The biggest shock came in four months later, when she was diagnosed with tumours in her liver. Since then Payel has suffered from a minor stroke and paralysis of the left side after her brain surgery. Till now she has had tumors removed from her foot, knee and brain which was followed by a liver transplant surgery.
After this, she had to take regular doses of immunosuppressant drugs which greatly weakened her immunity. She was diagnosed with tuberculosis of the bones, which is resistant to any possible treatment. She had to undergo a surgery on her neck for the removal of an enlargement. She has now turned partially blind as the tumours have spread over her eyes and is on a life-long medication of three anti-convulsants.
Her father’s death in 2009 made her life even more difficult as she lost a strong pillar of support. And the reason of his death was that he could not undergo a heart surgery due to lack of funds because all his retirement benefits were exhausted on Payel’s previous surgeries.
Over the years Payel and her mother have moved several houses. From their 2,200 square yard ancestral home in Kolkata to a windowless one bedroom home in a crowded and suffocating unauthorized colony in South Delhi, hers has been a tough journey. Her previous landlord asked her to leave as he thought hers is a contagious disease.

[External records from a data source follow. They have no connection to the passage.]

Organism: Schizosaccharomyces pombe
Source: PomBase single-locus phenotype annotations

Genes whose perturbation gives this phenotype (6):
- vps4 (AAA family ATPase Vps4): vps4delta (deletion, microscopy) PMID:41259369
- gsa1 (glutathione synthetase large and small subunit Gsa1): gsa1delta (deletion, microscopy) PMID:41259369
- pgr1 (glutathione reductase Pgr1;glutathione-disulfide reductase Pgr1): pgr1delta (deletion, microscopy) PMID:41259369
- lem2 (LEM domain nuclear inner membrane protein Heh1/Lem2): lem2delta (deletion, microscopy) PMID:41259369
- gcs1 (glutamate-cysteine ligase Gcs1): gcs1delta (deletion, microscopy) PMID:41259369
- cdc22 (ribonucleoside reductase large subunit Cdc22): cdc22-M45 (unknown, Not assayed or wild type, microscopy) PMID:41259369

Phenotype: FYPO:0010034
Identifier: FYPO:0010034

However, Payel has been and continues to be a fighter and her condition has not weakened her passion for life.
She has been optimistic. She says that she “loves life and wants to live it to the fullest.” She adds that she is aware that her genetic disorder is incurable, not terminal.
But financial worries constantly loom large over Payel as given her genetic disorder, emergency can crop up any time.
“Many donors pay for one or two months. But I need lifelong medical support. I can lead a normal life with medicines, but my resources are limited and fast exhausting,” says Payel.